2. Aux termes du premier alinéa de l'article L. 57 du livre des procédures fiscales : " L'administration adresse au contribuable une proposition de rectification qui doit être motivée de manière à lui permettre de formuler ses observations ou de faire connaître son acceptation ". Aux termes de l'article R. 57-1 du même livre : " La proposition de rectification prévue par l'article L. 57 fait connaître au contribuable la nature et les motifs de la rectification envisagée. L'administration invite, en même temps, le contribuable à faire parvenir son acceptation ou ses observations dans un délai de trente jours à compter de la réception de la proposition, prorogé, le cas échéant, dans les conditions prévues au deuxième alinéa de cet article ". Il résulte de ces dispositions que, pour être régulière, une proposition de rectification doit comporter, outre la désignation de l'impôt concerné, de l'année d'imposition et de la base des redressements, ceux des motifs pour lesquels l'administration entend se fonder pour justifier les redressements envisagés qui sont nécessaires pour permettre au contribuable de formuler utilement ses observations.

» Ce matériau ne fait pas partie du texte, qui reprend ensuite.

ijo1366_T_ECOLI_1511_ASCBtex | ascb-L [extracellular space] ⇌ ascb-L [periplasm] | several | - | - | -
ijo1366_T_ECOLI_1512_ASCBptspp | ascb-L [periplasm] + Phosphoenolpyruvate [cytosol] → Pyruvate [cytosol] + L-ascorbate-6-phosphate [cytosol] | several | - | - | -
ijo1366_T_ECOLI_1415_2AGPG161tipp | 2agpg161 [periplasm] → 2-Acyl-sn-glycero-3-phosphoglycerol (n-C16:1) [cytosol] | several | - | - | -
ijo1366_T_ECOLI_2029_SO4tex | so4 [extracellular space] ⇌ so4 [periplasm] | several | - | - | -
ijo1366_T_ECOLI_1631_SULabcpp | H2O [cytosol] + ATP [cytosol] + so4 [periplasm] → ADP [cytosol] + Phosphate [cytosol] + Sulfate [cytosol] + H+ [cytosol] | several | - | - | -
ijo1366_SO4t2pp: Sulfate transport in via proton symport (periplasm to cytoplasm) | so4 [periplasm] + H+ [periplasm] → Sulfate [cytosol] + H+ [cytosol] | several | - | - | -
ijo1366_T_ECOLI_2056_UDPACGALtex | udpacgal [extracellular space] ⇌ udpacgal [periplasm] | several | - | - | -
ijo1366_T_ECOLI_1994_OCDCEAtexi | ocdcea [extracellular space] → ocdcea [periplasm] | several | - | - | -
ijo1366_ECOLI_1535_FACOAL181t2pp_nottransport | ATP [cytosol] + CoA [cytosol] + H+ [periplasm] + ocdcea [periplasm] → PPi [cytosol] + AMP [cytosol] + H+ [cytosol] + Octadecenoyl-CoA (n-C18:1CoA) [cytosol] | several | - | - | -
ijo1366_T_ECOLI_1794_GDPtex | gdp [extracellular space] ⇌ gdp [periplasm] | several | - | - | -
ijo1366_ECOLI_1540_COLIPAabcpp_nottransport | H2O [cytosol] + ATP [cytosol] + Core oligosaccharide lipid A [cytosol] → ADP [cytosol] + Phosphate [cytosol] + H+ [cytosol] + colipa [periplasm] | several | - | - | -
ECOLI_1666_COLIPAtex_nottransport | colipa [periplasm] → colipa [extracellular space] | several | - | - | -
ijo1366_COLIPAabctex: Core oligosaccharide lipid A transport via ABC system (periplasm to extracellular) | H2O [cytosol] + ATP [cytosol] + colipa [periplasm] → ADP [cytosol] + Phosphate [cytosol] + H+ [cytosol] + colipa [extracellular space] | several | - | - | -
ijo1366_T_ECOLI_1933_LYStex | lys-L [extracellular space] ⇌ lys-L [periplasm] | several | - | - | -
ijo1366_T_ECOLI_1856_LYSt2pp | lys-L [periplasm] + H+ [periplasm] → L-Lysine [cytosol] + H+ [cytosol] | several | - | - | -
ijo1366_T_ECOLI_1855_LYSt3pp | L-Lysine [cytosol] + H+ [periplasm] → lys-L [periplasm] + H+ [cytosol] | several | - | - | -
ijo1366_T_ECOLI_1394_CADVtpp | lys-L [periplasm] + H+ [periplasm] + 15dap [cytosol] → L-Lysine [cytosol] + H+ [cytosol] + 15dap [periplasm] | several | - | - | -
ijo1366_T_ECOLI_1395_DAPtex | 15dap [extracellular space] ⇌ 15dap [periplasm] | several | - | - | -
ijo1366_T_ECOLI_1581_LYSabcpp | H2O [cytosol] + ATP [cytosol] + lys-L [periplasm] → ADP [cytosol] + Phosphate [cytosol] + L-Lysine [cytosol] + H+ [cytosol] | several | - | - | -
ijo1366_T_ECOLI_1397_23CCMPtex | 23ccmp [extracellular space] ⇌ 23ccmp [periplasm] | several | - | - | -
ijo1366_T_ECOLI_1708_DMSOtex | dmso [extracellular space] ⇌ DMSO [periplasm] | several | - | - | -
ijo1366_T_ECOLI_1513_ASNtex | asn-L [extracellular space] ⇌ asn-L [periplasm] | several | - | - | -
ijo1366_T_ECOLI_1514_ASNabcpp | H2O [cytosol] + ATP [cytosol] + asn-L [periplasm] → ADP [cytosol] + Phosphate [cytosol] + H+ [cytosol] + L-Asparagine [cytosol] | several | - | - | -
ijo1366_T_ECOLI_1515_ASNt2rpp | H+ [periplasm] + asn-L [periplasm] ⇌ H+ [cytosol] + L-Asparagine [cytosol] | several | - | - | -
ijo1366_T_ECOLI_1833_GTPtex | gtp [extracellular space] ⇌ gtp [periplasm] | several | - | - | -
ijo1366_T_ECOLI_1710_DOPAtex | dopa [extracellular space] ⇌ dopa [periplasm] | several | - | - | -
ijo1366_T_ECOLI_1796_GLCtex | glc-D [extracellular space] ⇌ glc-D [periplasm] | several | - | - | -
ijo1366_T_ECOLI_1797_GLCt2pp | glc-D [periplasm] + H+ [periplasm] → D-Glucose [cytosol] + H+ [cytosol] | several | - | - | -
ijo1366_T_ECOLI_1799_GLCptspp | glc-D [periplasm] + Phosphoenolpyruvate [cytosol] → Pyruvate [cytosol] + D-glucose-6-phosphate [cytosol] | several | - | - | -
ijo1366_T_ECOLI_1565_GLCabcpp | H2O [cytosol] + ATP [cytosol] + glc-D [periplasm] → ADP [cytosol] + Phosphate [cytosol] + D-Glucose [cytosol] + H+ [cytosol] | several | - | - | -
Biosynthesis of antibiotics in Yarrowia lipolytica (part 1 of 2)
Subsystem of v4.1.2 (Halion1/dFBA-Y.lipo), a genome-scale metabolic model of Yarrowia lipolytica. It holds 279 reactions and 200 genes.

reaction | equation | compartment | EC | gene rule | PMID
2-deoxy-D-arabino-heptulosonate 7-phosphate synthetase | D-erythrose 4-phosphate + H2O + phosphoenolpyruvate => 7-phospho-2-dehydro-3-deoxy-D-arabino-heptonic acid + phosphate | mitochondrion | 2.5.1.54 | YALI0B20020g or YALI0C06952g | -
2-oxo-4-methyl-3-carboxypentanoate decarboxylation | (2S)-2-isopropyl-3-oxosuccinate + H+ => 4-methyl-2-oxopentanoate + CO2 | cytoplasm | 2.6.1.42 | YALI0F19910g | -
4-methyl-2-oxopentanoate decarboxylase | 4-methyl-2-oxopentanoate + H+ => 3-methylbutanal + CO2 | cytoplasm | 4.1.1.- | YALI0D10131g | 12902239
aldehyde dehydrogenase (isoamyl alcohol, NAD) | 3-methylbutanal + H+ + NADH => isoamylol + NAD | cytoplasm | 1.1.1.-, 1.1.1.1, 1.1.1.284 | YALI0A15147g or YALI0A16379g or YALI0D25630g or YALI0E07766g or YALI0E17787g or YALI0F09603g | 12702265
leucine transaminase | 2-oxoglutarate + L-leucine <=> 4-methyl-2-oxopentanoate + L-glutamate | cytoplasm | 2.6.1.42 | YALI0F19910g | 9748245
2-aminoadipate transaminase | 2-oxoadipic acid + L-glutamate <=> 2-oxoglutarate + L-2-aminoadipate | cytoplasm | 2.6.1.39, 2.6.1.57, 2.6.1.7 | YALI0E08360g or YALI0E20977g or YALI0E28787g | 10714900, 19342587
aspartate transaminase | 2-oxoglutarate + L-aspartate <=> L-glutamate + oxaloacetate | cytoplasm | 2.6.1.1 | YALI0B02178g or YALI0F29337g | 1859361
glutamate 5-kinase | ATP + L-glutamate => ADP + L-gamma-glutamyl phosphate | cytoplasm | 2.7.2.11 | YALI0A19206g | -
glutamate-5-semialdehyde dehydrogenase | H+ + L-gamma-glutamyl phosphate + NADPH => L-glutamic 5-semialdehyde + NADP(+) + phosphate | cytoplasm | 1.2.1.41 | YALI0E30481g | -
aldehyde dehydrogenase (acetaldehyde, NADP) | acetaldehyde + H2O + NADP(+) => acetate + 2 H+ + NADPH | cytoplasm | 1.2.1.4 | YALI0C03025g or YALI0D07942g or YALI0E00264g or YALI0F04444g | 15256563
acetyl-CoA synthetase | acetate + ATP + CoA => acetyl-CoA + AMP + diphosphate | cytoplasm | 6.2.1.1 | YALI0F05962g | 8910545
acetyl-CoA C-acetyltransferase | 2 acetyl-CoA => acetoacetyl-CoA + CoA | cytoplasm | 2.3.1.9 | YALI0B08536g or YALI0E11099g | -
hydroxymethylglutaryl CoA synthase | acetoacetyl-CoA + acetyl-CoA + H2O => 3-hydroxy-3-methylglutaryl-CoA + CoA + H+ | cytoplasm | 2.3.3.10 | YALI0F30481g | -
hydroxymethylglutaryl CoA reductase | 3-hydroxy-3-methylglutaryl-CoA + 2 H+ + 2 NADPH => (R)-mevalonate + CoA + 2 NADP(+) | cytoplasm | 1.1.1.34 | YALI0E04807g | -
mevalonate kinase (atp) | (R)-mevalonate + ATP => (R)-5-phosphomevalonic acid + ADP + H+ | cytoplasm | 2.7.1.36 | YALI0B16038g | -
phosphomevalonate kinase | (R)-5-phosphomevalonic acid + ATP => (R)-5-diphosphomevalonic acid + ADP | cytoplasm | 2.7.4.2 | YALI0E06193g | -
mevalonate pyrophoshate decarboxylase | (R)-5-diphosphomevalonic acid + ATP => ADP + CO2 + isopentenyl diphosphate + phosphate | cytoplasm | 4.1.1.33 | YALI0F05632g | -
dimethylallyltranstransferase | isopentenyl diphosphate + prenyl diphosphate => diphosphate + geranyl diphosphate | cytoplasm | 2.5.1.1, 2.5.1.10 | YALI0E05753g | -
geranyltranstransferase | geranyl diphosphate + isopentenyl diphosphate => farnesyl diphosphate + diphosphate | cytoplasm | 2.5.1.1, 2.5.1.10 | YALI0E05753g | -
farnesyltranstransferase | farnesyl diphosphate + isopentenyl diphosphate => geranylgeranyl diphosphate + diphosphate | cytoplasm | 2.5.1.-, 2.5.1.1, 2.5.1.10, 2.5.1.29 | YALI0D17050g | 7665600
squalene synthase | 2 farnesyl diphosphate + H+ + NADPH => 2 diphosphate + NADP(+) + squalene | cytoplasm | 2.5.1.21 | YALI0A10076g | -
aldehyde dehydrogenase (indole-3-acetaldehyde, NADP) | H2O + indol-3-ylacetaldehyde + NADP(+) => 2 H+ + indole-3-acetate + NADPH | cytoplasm | 1.2.1.4 | YALI0C03025g or YALI0D07942g or YALI0E00264g or YALI0F04444g | -
C-3 sterol dehydrogenase | NADP(+) + zymosterol intermediate 1c => CO2 + H+ + NADPH + zymosterol intermediate 2 | cytoplasm | 1.1.1.170 | YALI0C22165g | 22194828
C-3 sterol keto reductase (zymosterol) | H+ + NADPH + zymosterol intermediate 2 => NADP(+) + zymosterol | cytoplasm | 1.1.1.270 | YALI0B17644g | -
glucose 6-phosphate dehydrogenase | D-glucose 6-phosphate + NADP(+) => 6-O-phosphono-D-glucono-1,5-lactone + H+ + NADPH | cytoplasm | 1.1.1.49 | YALI0E22649g | 2269430
6-phosphogluconolactonase | 6-O-phosphono-D-glucono-1,5-lactone + H2O => 6-phospho-D-gluconate + H+ | cytoplasm | 3.1.1.31 | YALI0C19085g or YALI0E11671g | 14454532
phosphogluconate dehydrogenase | 6-phospho-D-gluconate + NADP(+) => CO2 + D-ribulose 5-phosphate + NADPH | cytoplasm | 1.1.1.44 | YALI0B15598g | 24626
ribose-5-phosphate isomerase | D-ribulose 5-phosphate <=> ribose-5-phosphate | cytoplasm | 5.3.1.6 | YALI0B06941g | 9763699
phosphopentomutase | alpha-D-ribose 1-phosphate <=> ribose-5-phosphate | cytoplasm | 5.4.2.2, 5.4.2.7 | YALI0E02090g or YALI0E02244g | -
phosphoribosylpyrophosphate synthetase | ATP + ribose-5-phosphate => AMP + H+ + PRPP | cytoplasm | 2.7.6.1 | (YALI0E32351g and YALI0B00836g) or (YALI0F25047g and YALI0B13552g) | 10212224
anthranilate phosphoribosyltransferase | anthranilate + PRPP => diphosphate + N-(5-phospho-beta-D-ribosyl)anthranilate | cytoplasm | 2.4.2.18 | YALI0D27170g | -
phosphoribosylanthranilate isomerase | N-(5-phospho-beta-D-ribosyl)anthranilate => 1-(2-carboxyphenylamino)-1-deoxy-D-ribulose 5-phosphate | cytoplasm | 5.3.1.24 | YALI0B07667g | 348687
indole-3-glycerol-phosphate synthase | 1-(2-carboxyphenylamino)-1-deoxy-D-ribulose 5-phosphate + H+ => 1-C-(indol-3-yl)glycerol 3-phosphate + CO2 + H2O | cytoplasm | 4.1.1.48, 4.1.3.27 | YALI0D11110g | 6323449
tryptophan synthase (indoleglycerol phosphate) | 1-C-(indol-3-yl)glycerol 3-phosphate + L-serine => glyceraldehyde 3-phosphate + H2O + L-tryptophan | cytoplasm | 4.2.1.20 | YALI0F24893g | 6342605
fructose-bisphosphate aldolase | D-fructose 1,6-bisphosphate <=> dihydroxyacetone phosphate + glyceraldehyde 3-phosphate | cytoplasm | 4.1.2.13 | YALI0E26004g | 8435847
D-fructose 1-phosphate D-glyceraldehyde-3-phosphate-lyase | D-fructose 1-phosphate <=> D-glyceraldehyde + dihydroxyacetone phosphate | cytoplasm | 4.1.2.13 | YALI0E26004g | -
sedoheptulose 1,7-bisphosphate D-glyceraldehyde-3-phosphate-lyase | sedoheptulose 1,7-bisphosphate <=> D-erythrose 4-phosphate + dihydroxyacetone phosphate | cytoplasm | 4.1.2.13 | YALI0E26004g | -
3-deoxy-D-arabino-heptulosonate 7-phosphate synthetase | D-erythrose 4-phosphate + H2O + phosphoenolpyruvate => 7-phospho-2-dehydro-3-deoxy-D-arabino-heptonic acid + phosphate | cytoplasm | 2.5.1.54 | YALI0B20020g or YALI0C06952g | 2880280
3-dehydroquinate synthase | 7-phospho-2-dehydro-3-deoxy-D-arabino-heptonic acid => 3-dehydroquinate + phosphate | cytoplasm | 1.1.1.25, 2.5.1.19, 2.7.1.71, 4.2.1.10, 4.2.3.4 | YALI0F12639g | 6355828
3-dehydroquinate dehydratase | 3-dehydroquinate => 3-dehydroshikimate + H2O | cytoplasm | 1.1.1.25, 2.5.1.19, 2.7.1.71, 4.2.1.10, 4.2.3.4 | YALI0F12639g | -
shikimate dehydrogenase | 3-dehydroshikimate + H+ + NADPH => NADP(+) + shikimate | cytoplasm | 1.1.1.25, 2.5.1.19, 2.7.1.71, 4.2.1.10, 4.2.3.4 | YALI0F12639g | 6355828
isocitrate dehydrogenase (NADP) | isocitrate + NADP(+) => 2-oxoglutarate + CO2 + NADPH | cytoplasm | 1.1.1.42 | YALI0F04095g | 9175438
glutamate synthase (NADH2) | 2-oxoglutarate + H+ + L-glutamine + NADH => 2 L-glutamate + NAD | cytoplasm | 1.4.1.14 | YALI0B19998g | 9657994
histidinol-phosphate transaminase | 3-(imidazol-4-yl)-2-oxopropyl dihydrogen phosphate + L-glutamate => 2-oxoglutarate + L-histidinol phosphate | cytoplasm | 2.6.1.9 | YALI0E01254g | -
isoleucine transaminase | 2-oxoglutarate + L-isoleucine <=> (S)-3-methyl-2-oxopentanoate + L-glutamate | cytoplasm | 2.6.1.42 | YALI0F19910g | 8798704
3-methyl-2-oxopentanoate decarboxylase | (S)-3-methyl-2-oxopentanoate + H+ => 2-methylbutanal + CO2 | cytoplasm | 4.1.1.-, 4.1.1.1, 4.1.1.43, 4.1.1.74 | YALI0D06930g or YALI0D10131g | 12902239
aldehyde dehydrogenase (2-methylbutanol, NAD) | 2-methylbutanal + H+ + NADH => 2-methylbutanol + NAD | cytoplasm | 1.1.1.-, 1.1.1.1, 1.1.1.284 | YALI0A15147g or YALI0A16379g or YALI0D25630g or YALI0E07766g or YALI0E17787g or YALI0F09603g | 12702265
aldehyde dehydrogenase (2-methylbutanol, NADP) | 2-methylbutanal + H+ + NADPH => 2-methylbutanol + NADP(+) | cytoplasm | 1.1.1.-, 1.1.1.2 | YALI0A15906g or YALI0B07117g or YALI0B21780g or YALI0C09119g or YALI0C13508g or YALI0D04092g or YALI0E18348g or YALI0F06974g or YALI0F18590g | 12210903, 12423374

3. Il résulte de l'instruction, et notamment des écritures en défense, que, sur le fondement des dispositions du 1° de l'article 108 et du c de l'article 111 du code général des impôts, l'administration a imposé entre les mains de Mme A, dans la catégorie des revenus des capitaux mobiliers distribués par les personnes morales passibles de l'impôt sur les sociétés, le montant des avantages qu'elle a estimés distribués à l'intéressée par la SCI de Villeneuve, laquelle est détenue à 99% par la société de droit britannique Wilson Investment Limited, imposable à l'impôt sur les sociétés en France à raison d'une activité lucrative de location de bien immobilier. Toutefois, dans la proposition de rectification du 22 août 2017 adressée à Mme A, l'administration n'a pas précisé quelle était la personne morale distributrice passible de l'impôt sur les sociétés ni n'a exposé les raisons pour lesquelles elle estimait que cette personne morale était passible de l'impôt sur les sociétés. En s'abstenant ainsi de préciser les raisons pour lesquelles l'administration estimait devoir assujettir ces avantages comme des revenus distribués, l'administration n'a pas mis la contribuable en mesure de contester utilement le bien-fondé de la rectification. Par suite, la proposition de rectification du 22 août 2017 est insuffisamment motivée.

4. Il résulte de ce qui précède, sans qu'il soit besoin de se prononcer sur les autres moyens de la requête, que M. A ayant-droit de Mme A est fondé à demander la décharge des cotisations supplémentaires d'impôt sur le revenu et de prélèvements sociaux, en droits et pénalités, auxquelles Mme A a été assujettie au titre des années 2014 et 2015.

Sur les frais liés au litige :

5. Il y a lieu, dans les circonstances de l'espèce, de mettre à la charge de l'Etat le versement à M. A ayant-droit de Mme A d'une somme de 1 000 euros en application de l'article L. 761-1 du code de justice administrative.

D E C I D E :

Article 1er : M. A ayant-droit de Mme A est déchargé, en droits et pénalités, des cotisations supplémentaires d'impôt sur le revenu et de prélèvements sociaux auxquelles Mme A a été assujettie au titre des années 2014 et 2015.

Article 2 : L'Etat versera à M. A ayant-droit de Mme A une somme de 1 000 euros au titre de l'article L. 761-1 du code de justice administrative.

Article 3 : Le présent jugement sera notifié à M. B A ayant-droit de Mme C A et à la directrice chargée de la direction des impôts des non-résidents.

Délibéré après l'audience du 13 mars 2025, à laquelle siégeaient :

Mme Mach, présidente,

Mme Syndique, première conseillère,

M. David, conseiller.

Rendu public par mise à disposition au greffe le 27 mars 2025.

La rapporteure,

N. Syndique

La présidente,

A-S. MachLe greffier,

S. Werkling

La République mande et ordonne au ministre de l'économie, des finances et de la souveraineté industrielle et numérique en ce qui le concerne ou à tous commissaires de justice à ce requis en ce qui concerne les voies de droit commun contre les parties privées, de pourvoir à l'exécution de la présente décision.